_TASK ITEM_
When you come to the line with "Source: miEAA, NPInter mature", begin repeating; continue exactly through the final line of the records and include nothing from before.

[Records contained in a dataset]
◆ ◆ ◆ ◆ ◆ ◆ ◆

GALNT13
Homo sapiens, miEAA, miRTarBase mature

microRNAs (6):
- hsa-miR-1237-3p
- hsa-miR-129-5p
- hsa-miR-130b-5p
- hsa-miR-561-3p
- hsa-miR-6868-3p
- hsa-miR-942-5p
Compound: Bretylium tosylate
Species: Homo sapiens
Database: DSigDB
Evidence: approved drug, PubChem bioassay activity

Targets (1):
- SLC6A2 (solute carrier family 6 member 2)
Phenotype: premature sister kinetochore separation during mitotic G2 phase
Species: Schizosaccharomyces pombe
Database: PomBase single-locus phenotype annotations
Description: A physical cellular phenotype observed in the vegetative growth phase of the life cycle in which sister kinetochores separate during G2 phase of the mitotic cell cycle.
Identifier: FYPO:0006524
Synonyms: premature sister kinetochore separation during G2 phase during vegetative growth; premature sister kinetochore separation during G2 phase of mitotic cell cycle
Parent terms: is a abnormal mitotic sister chromatid segregation

Genes whose perturbation gives this phenotype (1):
- pds5 (sister chromatid cohesion factor Pds5): pds5-1 (disruption, Not assayed or wild type, microscopy) PMID:11598020
Organism: Mus musculus
Source: miEAA, miRTarBase mature

microRNAs (12):
mmu-miR-128-3p mmu-miR-148a-3p mmu-miR-148b-3p mmu-miR-149-5p mmu-miR-152-3p mmu-miR-3470b mmu-miR-466f-3p mmu-miR-466q mmu-miR-467f mmu-miR-669c-3p mmu-miR-6715-3p mmu-miR-6997-3p

microRNA set: Rad51c
ribonuclease III activity
Gallus gallus, Gene Ontology annotations

Catalysis of the endonucleolytic cleavage of RNA with 5'-phosphomonoesters and 3'-OH termini; makes two staggered cuts in both strands of dsRNA, leaving a 3' overhang of 2 nt.

Identifier: GO:0004525
Parent terms: is a RNA endonuclease activity producing 5'-phosphomonoesters, hydrolytic mechanism; is a double-stranded RNA-specific ribonuclease activity
Aspect: molecular function
Evidence codes: IBA biological aspect of ancestor; IEA electronic annotation

Genes annotated directly (3):
- DICER1 (dicer 1, ribonuclease III): enables, IEA; IBA
- DROSHA (drosha ribonuclease III): enables, IEA; IBA
- MRPL44 (mitochondrial ribosomal protein L44): enables, IEA
# abnormal prostate gland anterior lobe morphology

Organism: Mus musculus
Source: Mouse Genome Informatics, Mammalian Phenotype annotations of single-gene genotypes

any structural anomaly of the rodent prostate lobe that appears as a thin tubular structure, attached to the lesser curvature of the paired seminal vesicles

Genes whose perturbation gives this phenotype (5):
- Bmp4 (bone morphogenetic protein 4): Bmp4<tm1Blh>/Bmp4<+> PMID:9268572
- Elac2 (elaC ribonuclease Z 2): Elac2<em1Afi>/Elac2<em1Afi> PMID:37093546
- Hoxa10 (homeobox A10): Hoxa10<tm1Rilm>/Hoxa10<tm1Rilm> PMID:9915571
- Hoxa13 (homeobox A13): Hoxa13<Hd>/Hoxa13<+> PMID:10210434
- Nkx3-1 (NK3 homeobox 1): Nkx3-1<tm1Hha>/Nkx3-1<+> PMID:10906459; Nkx3-1<tm1Mms>/Nkx3-1<tm1Mms> PMID:10215624; Nkx3-1<tm1Siz>/Nkx3-1<tm1Siz> PMID:11002344

Further genes annotated to more specific terms (11):
- Tgfb2 (transforming growth factor, beta 2)
- Akap12 (A kinase anchor protein 12)
- Ar (androgen receptor)
- Cyp11a1 (cytochrome P450, family 11, subfamily a, polypeptide 1)
- Fkbp4 (FK506 binding protein 4)
- Ahr (aryl-hydrocarbon receptor)
- Foxp3 (forkhead box P3)
- Lhcgr (luteinizing hormone/choriogonadotropin receptor)
- Cyp19a1 (cytochrome P450, family 19, subfamily a, polypeptide 1)
- Srd5a2 (steroid 5 alpha-reductase 2)
- Pten (phosphatase and tensin homolog)

Identifier: MP:0001163
Synonyms: abnormal anterior prostate morphology; abnormal AP morphology; abnormal CG morphology; abnormal coagulating gland morphology
Parent terms: is a abnormal prostate gland morphology
Child terms with annotated genes: small prostate gland anterior lobe (7); absent prostate gland anterior lobe (3); enlarged prostate gland anterior lobe (6)
Chodsigoa caovansunga: curated Gene Ontology annotations
Source: UniProt-GOA
Evidence codes: ISS sequence or structural similarity

mitochondrial inner membrane (cellular component, GO:0005743)
- MT-CYB (Cytochrome b): located in, ISS
Compound: Tandutinib
Species: Homo sapiens
Database: DSigDB
Evidence: kinase inhibitor profiling, RBC panel

Targets (1):
- PDGFRA (platelet derived growth factor receptor alpha): 11.06% of control activity at 0.5uM
Organism: Homo sapiens
Source: miEAA, NPInter mature

microRNAs (13):
- hsa-miR-129-2-3p
- hsa-miR-129-5p
- hsa-miR-135b-5p
- hsa-miR-155-3p
- hsa-miR-181b-3p
- hsa-miR-323a-3p
- hsa-miR-365a-3p
- hsa-miR-365b-3p
- hsa-miR-4262
- hsa-miR-433-3p
- hsa-miR-495-3p
- hsa-miR-543
- hsa-miR-5688

microRNA set: NONHSAG039880
cellular response to hydrogen peroxide
Caenorhabditis elegans, Gene Ontology annotations

Any process that results in a change in state or activity of a cell (in terms of movement, secretion, enzyme production, gene expression, etc.) as a result of a hydrogen peroxide (H2O2) stimulus.

Identifier: GO:0070301
Parent terms: is a cellular response to reactive oxygen species; is a response to hydrogen peroxide
Aspect: biological process
Evidence codes: IBA biological aspect of ancestor; IGI genetic interaction; IMP mutant phenotype

Genes annotated directly (3):
- nth-1 (Endonuclease III homolog): involved in, IGI with UniProtKB:P0AB83, UniProtKB:P50465 PMID:19481506
- F02E9.5 (Oxidative stress-responsive serine-rich protein 1): involved in, IBA
- prdx-2 (Peroxiredoxin prdx-2): involved in, IMP PMID:20649472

◆ ◆ ◆ ◆ ◆ ◆ ◆

_OUTPUT FOR THIS EXERCISE_
Source: miEAA, NPInter mature

microRNAs (13):
- hsa-miR-129-2-3p
- hsa-miR-129-5p
- hsa-miR-135b-5p
- hsa-miR-155-3p
- hsa-miR-181b-3p
- hsa-miR-323a-3p
- hsa-miR-365a-3p
- hsa-miR-365b-3p
- hsa-miR-4262
- hsa-miR-433-3p
- hsa-miR-495-3p
- hsa-miR-543
- hsa-miR-5688

microRNA set: NONHSAG039880
cellular response to hydrogen peroxide
Caenorhabditis elegans, Gene Ontology annotations

Any process that results in a change in state or activity of a cell (in terms of movement, secretion, enzyme production, gene expression, etc.) as a result of a hydrogen peroxide (H2O2) stimulus.

Identifier: GO:0070301
Parent terms: is a cellular response to reactive oxygen species; is a response to hydrogen peroxide
Aspect: biological process
Evidence codes: IBA biological aspect of ancestor; IGI genetic interaction; IMP mutant phenotype

Genes annotated directly (3):
- nth-1 (Endonuclease III homolog): involved in, IGI with UniProtKB:P0AB83, UniProtKB:P50465 PMID:19481506
- F02E9.5 (Oxidative stress-responsive serine-rich protein 1): involved in, IBA
- prdx-2 (Peroxiredoxin prdx-2): involved in, IMP PMID:20649472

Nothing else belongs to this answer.